------ DATA FOR THIS EXERCISE

[Further reactions]
  5-Hydroxy-2-oxo-4-ureido-2,5-dihydro-1H-imidazole-5-carboxylate => (S)-Allantoin. 5-Hydroxy-2-oxo-4-ureido-2,5-dihydro-1H-imidazole-5-carboxylate <=> (S)-Allantoin + CO2 (R06604, EC 4.1.1.97). Catalysed by 2-oxo-4-hydroxy-4-carboxy-5-ureidoimidazoline decarboxylase: uraD (JSY13_02930).
  D-Ribose 5-phosphate => 5-Phospho-alpha-D-ribose 1-diphosphate. ATP + D-Ribose 5-phosphate <=> AMP + 5-Phospho-alpha-D-ribose 1-diphosphate (R01049, EC 2.7.6.1). Catalysed by ribose-phosphate pyrophosphokinase: JSY13_08870.
  1-(5'-Phosphoribosyl)-5-amino-4-imidazolecarboxamide <=> 5-Amino-4-imidazolecarboxyamide. 1-(5'-Phosphoribosyl)-5-amino-4-imidazolecarboxamide + Diphosphate <=> 5-Amino-4-imidazolecarboxyamide + 5-Phospho-alpha-D-ribose 1-diphosphate (R04378, EC 2.4.2.7). Catalysed by adenine phosphoribosyltransferase: JSY13_00840.
  Adenine <=> Deoxyadenosine. Deoxyadenosine + Orthophosphate <=> Adenine + 2-Deoxy-D-ribose 1-phosphate (R02557, EC 2.4.2.1). Catalysed by purine-nucleoside phosphorylase: JSY13_08695.
  dAMP <=> dADP. ATP + dAMP <=> ADP + dADP (R01547, EC 2.7.4.3). Catalysed by adenylate kinase: JSY13_10340.
  dAMP <=> Deoxyadenosine. dAMP + H2O <=> Deoxyadenosine + Orthophosphate (R02088, EC 3.1.3.5). Catalysed by 5'-nucleotidase: JSY13_11660; 5'/3'-nucleotidase: JSY13_04785.
  Deoxyadenosine => Deoxyinosine. Deoxyadenosine + H2O <=> Deoxyinosine + Ammonia (R02556, EC 3.5.4.4). Catalysed by adenosine deaminase: JSY13_08710.
  Deoxyinosine <=> Hypoxanthine. Deoxyinosine + Orthophosphate <=> Hypoxanthine + 2-Deoxy-D-ribose 1-phosphate (R02748, EC 2.4.2.1). Catalysed by purine-nucleoside phosphorylase: JSY13_08695.
  AMP <=> Adenine. AMP + Diphosphate <=> Adenine + 5-Phospho-alpha-D-ribose 1-diphosphate (R00190, EC 2.4.2.7). Catalysed by adenine phosphoribosyltransferase: JSY13_00840.
  Inosine => Hypoxanthine. Inosine + H2O <=> Hypoxanthine + D-Ribose (R01770, EC 3.2.2.2). Catalysed by inosine/uridine nucleosidase: JSY13_00545.
  Adenosine <=> Adenine. Adenosine + Orthophosphate <=> Adenine + alpha-D-Ribose 1-phosphate (R01561, EC 2.4.2.1). Catalysed by purine-nucleoside phosphorylase: JSY13_08695.
  Xanthosine 5'-phosphate => Xanthosine. Xanthosine 5'-phosphate + H2O <=> Xanthosine + Orthophosphate (R02719, EC 3.1.3.5). Catalysed by 5'-nucleotidase: JSY13_11660; 5'/3'-nucleotidase: JSY13_04785.
  Xanthosine <=> Xanthine. Xanthosine + Orthophosphate <=> Xanthine + alpha-D-Ribose 1-phosphate (R02297, EC 2.4.2.1). Catalysed by purine-nucleoside phosphorylase: JSY13_08695.
  (S)-Ureidoglycolate <=> Urea + Glyoxylate. (S)-Ureidoglycolate <=> Glyoxylate + Urea (R00776, EC 4.3.2.3). Catalysed by ureidoglycolate lyase: JSY13_04730.
  Carbamoyl phosphate => HCO3- + Ammonia. ATP + Ammonia + HCO3- <=> ADP + Carbamoyl phosphate + H2O (R00150, EC 2.7.2.2). Catalysed by carbamate kinase: JSY13_04120.
  ADP => P1,P4-Bis(5'-adenosyl)tetraphosphate. ADP + ATP <=> Orthophosphate + P1,P4-Bis(5'-adenosyl)tetraphosphate (R00126, EC 2.7.7.53). Catalysed by ATP adenylyltransferase: JSY13_06305.
  3',5'-Cyclic AMP => AMP. 3',5'-Cyclic AMP + H2O <=> AMP (R00191, EC 3.1.4.53). Catalysed by 3',5'-cyclic-AMP phosphodiesterase: JSY13_00510, JSY13_04720.
  GMP => IMP. IMP + Ammonia + NADP+ <=> GMP + NADPH + H+ (R01134, EC 1.7.1.7). Catalysed by GMP reductase: JSY13_04205.
  dGTP => dGMP. dGTP + H2O <=> dGMP + Diphosphate (R01855, EC 3.6.1.-). Catalysed by XTP/dITP diphosphohydrolase: rdgB (JSY13_08600).
  dGMP <=> Deoxyguanosine. dGMP + H2O <=> Deoxyguanosine + Orthophosphate (R01968, EC 3.1.3.5). Catalysed by 5'-nucleotidase: JSY13_11660; 5'/3'-nucleotidase: JSY13_04785.
  dGMP <=> dGDP. ATP + dGMP <=> ADP + dGDP (R02090, EC 2.7.4.8). Catalysed by guanylate kinase: gmk.
  N6-Succino-2-amino-2'-deoxyadenylate => dZMP. N6-Succino-2-amino-2'-deoxyadenylate <=> dZMP + Fumarate (R12851, EC 4.3.2.2). Catalysed by adenylosuccinate lyase: purB.
  dZMP => dZDP. dZMP + ATP <=> dZDP + ADP (R12852, EC 2.7.4.8). Catalysed by guanylate kinase: gmk.
  dZDP => dZTP. dZDP + ATP <=> dZTP + ADP (R12853, EC 2.7.4.6). Catalysed by nucleoside-diphosphate kinase: ndk.
  Deoxyguanosine <=> Guanine. Deoxyguanosine + Orthophosphate <=> Guanine + 2-Deoxy-D-ribose 1-phosphate (R01969, EC 2.4.2.1). Catalysed by purine-nucleoside phosphorylase: JSY13_08695.
  dGTP => Deoxyguanosine. dGTP + H2O <=> Deoxyguanosine + Triphosphate (R01856, EC 3.1.5.1). Catalysed by dGTPase: JSY13_07140, dgt (JSY13_09285).
  GTP => Guanosine 3'-diphosphate 5'-triphosphate. ATP + GTP <=> AMP + Guanosine 3'-diphosphate 5'-triphosphate (R00429, EC 2.7.6.5). Catalysed by GTP diphosphokinase / guanosine-3',5'-bis(diphosphate) 3'-diphosphatase: JSY13_06365; GTP pyrophosphokinase: JSY13_00720.
  Guanosine 3'-diphosphate 5'-triphosphate <=> Guanosine 3',5'-bis(diphosphate). Guanosine 3'-diphosphate 5'-triphosphate + H2O <=> Guanosine 3',5'-bis(diphosphate) + Orthophosphate (R03409, EC 3.6.1.11, 3.6.1.40). Catalysed by exopolyphosphatase / guanosine-5'-triphosphate,3'-diphosphate pyrophosphatase: JSY13_02275.
  Guanosine 3',5'-bis(diphosphate) <=> GDP. Guanosine 3',5'-bis(diphosphate) + H2O <=> GDP + Diphosphate (R00336, EC 3.1.7.2). Catalysed by GTP diphosphokinase / guanosine-3',5'-bis(diphosphate) 3'-diphosphatase: JSY13_06365.
  IDP <=> ITP. ATP + IDP <=> ADP + ITP (R00722, EC 2.7.4.6). Catalysed by nucleoside-diphosphate kinase: ndk.
  ITP => IMP. ITP + H2O <=> IMP + Diphosphate (R00720, EC 3.6.1.66). Catalysed by XTP/dITP diphosphohydrolase: rdgB.
  ADP-ribose => D-Ribose 5-phosphate. ADP-ribose + H2O <=> AMP + D-Ribose 5-phosphate (R01054, EC 3.6.1.13, 3.6.1.-). Catalysed by ADP-ribose diphosphatase: JSY13_04910.
  alpha-D-Ribose 1-phosphate <=> D-Ribose 5-phosphate (R01057, EC 5.4.2.2). Catalysed by phosphoglucomutase: JSY13_10995.
  XTP => Xanthosine 5'-phosphate. XTP + H2O <=> Xanthosine 5'-phosphate + Diphosphate (R02720, EC 3.6.1.66). Catalysed by XTP/dITP diphosphohydrolase: rdgB.
  dIDP <=> dITP. ATP + dIDP <=> ADP + dITP (R03530, EC 2.7.4.6). Catalysed by nucleoside-diphosphate kinase: ndk.
  dITP => 2'-Deoxyinosine 5'-phosphate. dITP + H2O <=> 2'-Deoxyinosine 5'-phosphate + Diphosphate (R03531, EC 3.6.1.66). Catalysed by XTP/dITP diphosphohydrolase: rdgB.
  3'-AMP => Adenosine. 3'-AMP + H2O <=> Adenosine + Orthophosphate (R01562, EC 3.1.3.6). Catalysed by 5'/3'-nucleotidase: JSY13_04785.
  Guanosine 3'-phosphate => Guanosine. Guanosine 3'-phosphate + H2O <=> Guanosine + Orthophosphate (R02148, EC 3.1.3.6). Catalysed by 5'/3'-nucleotidase: JSY13_04785.
  Sulfate => Adenylyl sulfate. ATP + Sulfate <=> Diphosphate + Adenylyl sulfate (R00529, EC 2.7.7.4). Catalysed by sulfate adenylyltransferase subunit 1: JSY13_11865; sulfate adenylyltransferase subunit 2: cysD (JSY13_11860).
  Adenylyl sulfate => P1,P4-Bis(5'-adenosyl)tetraphosphate. Adenylyl sulfate + ATP <=> Sulfate + P1,P4-Bis(5'-adenosyl)tetraphosphate (R01618, EC 2.7.7.53). Catalysed by ATP adenylyltransferase: JSY13_06305.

------------

# WHAT TO DO:
Beginning at the line with "GTP => Guanosine" and stopping after the line with "dITP => 2'-Deoxyinosine", please write out every line of the data above exactly and nothing else.

# ANSWER TO THIS PROBLEM:
  GTP => Guanosine 3'-diphosphate 5'-triphosphate. ATP + GTP <=> AMP + Guanosine 3'-diphosphate 5'-triphosphate (R00429, EC 2.7.6.5). Catalysed by GTP diphosphokinase / guanosine-3',5'-bis(diphosphate) 3'-diphosphatase: JSY13_06365; GTP pyrophosphokinase: JSY13_00720.
  Guanosine 3'-diphosphate 5'-triphosphate <=> Guanosine 3',5'-bis(diphosphate). Guanosine 3'-diphosphate 5'-triphosphate + H2O <=> Guanosine 3',5'-bis(diphosphate) + Orthophosphate (R03409, EC 3.6.1.11, 3.6.1.40). Catalysed by exopolyphosphatase / guanosine-5'-triphosphate,3'-diphosphate pyrophosphatase: JSY13_02275.
  Guanosine 3',5'-bis(diphosphate) <=> GDP. Guanosine 3',5'-bis(diphosphate) + H2O <=> GDP + Diphosphate (R00336, EC 3.1.7.2). Catalysed by GTP diphosphokinase / guanosine-3',5'-bis(diphosphate) 3'-diphosphatase: JSY13_06365.
  IDP <=> ITP. ATP + IDP <=> ADP + ITP (R00722, EC 2.7.4.6). Catalysed by nucleoside-diphosphate kinase: ndk.
  ITP => IMP. ITP + H2O <=> IMP + Diphosphate (R00720, EC 3.6.1.66). Catalysed by XTP/dITP diphosphohydrolase: rdgB.
  ADP-ribose => D-Ribose 5-phosphate. ADP-ribose + H2O <=> AMP + D-Ribose 5-phosphate (R01054, EC 3.6.1.13, 3.6.1.-). Catalysed by ADP-ribose diphosphatase: JSY13_04910.
  alpha-D-Ribose 1-phosphate <=> D-Ribose 5-phosphate (R01057, EC 5.4.2.2). Catalysed by phosphoglucomutase: JSY13_10995.
  XTP => Xanthosine 5'-phosphate. XTP + H2O <=> Xanthosine 5'-phosphate + Diphosphate (R02720, EC 3.6.1.66). Catalysed by XTP/dITP diphosphohydrolase: rdgB.
  dIDP <=> dITP. ATP + dIDP <=> ADP + dITP (R03530, EC 2.7.4.6). Catalysed by nucleoside-diphosphate kinase: ndk.
  dITP => 2'-Deoxyinosine 5'-phosphate. dITP + H2O <=> 2'-Deoxyinosine 5'-phosphate + Diphosphate (R03531, EC 3.6.1.66). Catalysed by XTP/dITP diphosphohydrolase: rdgB.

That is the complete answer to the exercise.